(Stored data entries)
━━━━━━━━━━━━━━━━━━━━━━━━━━━━━━

Description:
Pancreatic exocrine secretion is regulated mainly by cholecystokinin (CCK) via multiple mechanisms. In the digestive system, CCK is released by I cells located in the duodenal mucosa of the small intestine. CCK release is at least in part under negative or positive feedback regulation mediated by trypsin-sensitive CCK-releasing peptides.
In rats, CCK release from I cells is regulated actively by monitor peptide (MP) secreted from pancreatic acinar cells in the presence of nutritional protein in the duodenum [Graf R, 2006].
In the empty intestine, secreted MP binds to trypsin and thus maintained at low intestinal levels; in this situation, CCK release is suppressed. Once the gastric contents are transported to the small intestine, secretion of pancreatic juice including trypsin and MP is stimulated, where trypsin is used for digestion, and the level of free MP is subsequently increased. The increased free MP level stimulates CCK release from I cells via MP receptors, and the resulting increase in CCK stimulates pancreatic exocrine secretion including MP. The resulting increased level of MP directly stimulates I cells to release CCK further; this positive feedback regulation might be continued as long as duodenal contents remain to consume trypsin for proteolysis.
Meanwhile, soon after nutritional protein is digested, free MP and excessive trypsin binds together to be subsequently degraded followed by decreases in blood level of CCK and pancreatic secretion. However, after ingestion of trypsin inhibitors, the intestinal concentration of MP is increased continuously with positive feedback manner due to inhibition of its degradation by trypsin.
On the other hand, in mammalian species including rodents, negative feedback regulation of trypsin secretion is mediated by trypsin-sensitive luminal CCK-releasing peptide (LCRF) secreted from the mucosa of the upper intestine into the intestinal lumen in response to dietary components such as amino acids and peptides. LCRF directly stimulates I cells to secrete CCK, with a resulting increase in trypsin secretion from pancreatic acinar cells, and trypsin then degrades LCRF, indicating negative feedback regulation of trypsin-mediated CCK release.

Weight of evidence:
TBD

Biological plausibility:
Regulation of pancreatic secretion
Pancreatic exocrine secretion is controlled mainly by the gastrointestinal hormone cholecystokinin (CCK), which is secreted by CCK-producing I cells located in the mucosa of the small intestine. Multiple mechanisms are involved in the stimulation of CCK release [Wang BJ and Cui ZJ, 2007; Caron J et al, 2017].
Regulation of CCK release mediated by monitor peptide (MP) in rats
In rats, CCK release from I cells in the duodenal mucosa of the small intestine is regulated actively by MP [Miyasaka K et al, 1989a; Fushiki T et al, 1989; Iwai K et al, 1988; Miyasaka K and Funakoshi A, 1998], which consists of 61 amino acids with a molecular weight of approximately 6000. It was first purified from rat pancreatic juice, and its amino acid sequence was subsequently determined [Iwai K et al, 1987].
In the empty intestine, secreted MP is bound to trypsin and thus free MP is maintained at a low level in the intestine; in this situation, CCK release is suppressed. However, after the gastric contents are transported to the small intestine, proteases are postulated to be used for protein hydrolysis, allowing the amount of free MP to increase [Iwai K et al, 1988; Liddle RA, 1995; Miyasaka K and Funakoshi A, 1998; Graf R, 2006]. The increased MP stimulates mucosal I cells to release CCK via their surface MP receptors, stimulating pancreatic exocrine secretion [Liddle RA et al, 1992; Guan D et al, 1990; Cuber JC et al, 1990]. MP binds to the surface of CCK-immunoreactive mucosal cells in the small intestine [Yamanishi R et al, 1993a; Yamanishi R et al, 1993b]. After proteolysis of the intestinal contents, the luminal level of free trypsin is increased, which causes the luminal MP level to return to a low level, followed by a decrease in CCK release [Liddle RA, 1995; Miyasaka K and Funakoshi A, 1998; Graf R, 2006].
Another role of MP as a pancreatic secretory trypsin inhibitor (TI)
Similar to other pancreatic soluble TIs, MP forms complexes with trypsin in the empty intestine to prevent auto-injury by trypsin [Lin YZ et al, 1990; Voet D and Voet JG, 1995]. Once TI is ingested, TI–trypsin complexes are formed, and the intestinal level of free MP is increased to stimulate CCK release [Yamanishi R et al, 1993b], increasing the blood CCK level even on an empty intestine. TIs other than MP show no effect on CCK release [Miyasaka K, 1989a; Tsuzuki S, 1991].
Effects of TIs on MP-mediated CCK release
In contrast, once TIs are ingested, the intestinal concentration of MP is increased due to inhibition of its binding with trypsin and degradation, and the increased MP directly stimulates I cells to release CCK into the blood. In turn, the increased CCK stimulates pancreatic acinar cells to secrete MP as well as pancreatic enzymes, and the secretion of MP further upregulates CCK release via a positive feedback mechanism, especially under trypsin inhibition [Wang BJ and Cui ZJ, 2007; Liddle RA, 1995; Miyasaka K and Funakoshi A, 1998; Liddle RA, 1995].
Some studies have reported that intraduodenal injection of MP stimulates CCK release in rats with external biliary and pancreatic fistulae [Miyasaka K et al, 1989a; Longnecker DS, 1987].
Raw soya flour containing TIs and protease inhibitors such as camostat directly inhibit trypsin activity, and rats treated with these agents showed an increased blood level of CCK [Liddle RA et al, 1984; Goke B et al, 1986; Calam J et al, 1987; Douglas BR et al, 1989; Cuber JC et al, 1990; Playford RJ et al, 1993; Obourn JD et al, 1997; Tashiro M et al, 2004; Komarnytsky S et al, 2011] . The mechanism underlying the increase in CCK release by TIs is thought to involve an increase in the intestinal MP level resulting from trypsin inhibition [Iwai K et al, 1988; Cuber JC et al, 1990; Miyasaka K et al, 1989a].
CCK
CCK is a peptide hormone secreted by I cells located in the mucosa of the small intestine, and it regulates pancreatic exocrine secretion. CCK is secreted as peptide prohormone consisting of 150 amino acids. Several CCK isoforms exist, composed of different numbers of amino acids due to post-transcriptional modifications, although the amino acid sequence of the C-terminal end is common among these isoforms [Rehfeld JF, 2017; Wang BJ and Cui ZJ, 2007].
In addition, MP receptors are thought to be expressed on I cells, based on the findings that MP binds to CCK-positive cells in the mucosa of the small intestine, and this binding is inhibited by TIs [Yamanishi R et al, 1993a; Yamanishi R et al, 1993b].

Empirical evidence:
MP at concentrations ranging from 3 x 10-12 to 3 x 10-8 M stimulated CCK release from isolated mucosal cells from the rat duodenum in a dose-dependent manner with highest level at 15 minutes after stimulation [Bouras EP et al, 1992].
MP at a concentration range of 2–12 µg/mL induced within a few minutes a dose-dependent transient increase in portal CCK-like immunoreactivity in isolated vascularly perfused rat duodenum/ jejunum [Cuber JC et al, 1990].
In rats with biliary and pancreatic fistula, duodenal infusion of MP at 0.9 µg/rat increased pancreatic secretion and the plasma CCK level [Miyasaka K et al, 1989a].
Sorted CCK-positive rat intestinal mucosal cells stimulated with 30nM MP increased the secretion of CCK in a time-dependent manner starting at 5 min after the start of MP incubation [Liddle RA et al, 1992].

Uncertainties and inconsistencies:
TBD

Known modulating factors:
In addition to by MP in rats, CCK release from duodenal I cells is stimulated by gastric contents containing fatty acids and amino acids, either directly by specific receptors such as Ca-sensing receptors and the G protein-coupled receptor GPR93 or indirectly by luminal CCK-releasing factors (LCRF) in rats and humans[Caron J et al, 2017]. In humans, LCRF is released from intestinal mucosal cells in response to amino acids and fatty acids, and the LCRF mediate negative feedback regulation of CCK release via LCRF degradation by trypsin [Wang BJ and Cui ZJ, 2007].

Quantitative understanding:
TBD

Response-response relationship:
MP at concentrations ranging from 3 x 10-12 to 3 x 10-8 M stimulated mucosal cells isolated from the rat duodenum to release CCK in a dose-dependent manner [Bouras EP et al, 1992].
MP at a concentration range of 2–12 µg/mL induced a dose-dependent transient increase in portal CCK-like immunoreactivity in isolated vascularly perfused rat duodeojejunum MP at 36 µg/mL showed lower CCK release [Cuber JC et al, 1990].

━━━━━━━━━━━━━━━━━━━━━━━━━━━━━━

- [Work instructions]: Which lines above include "evidence"? Show each of them by copying it.

- [Result]:
Weight of evidence:
Empirical evidence:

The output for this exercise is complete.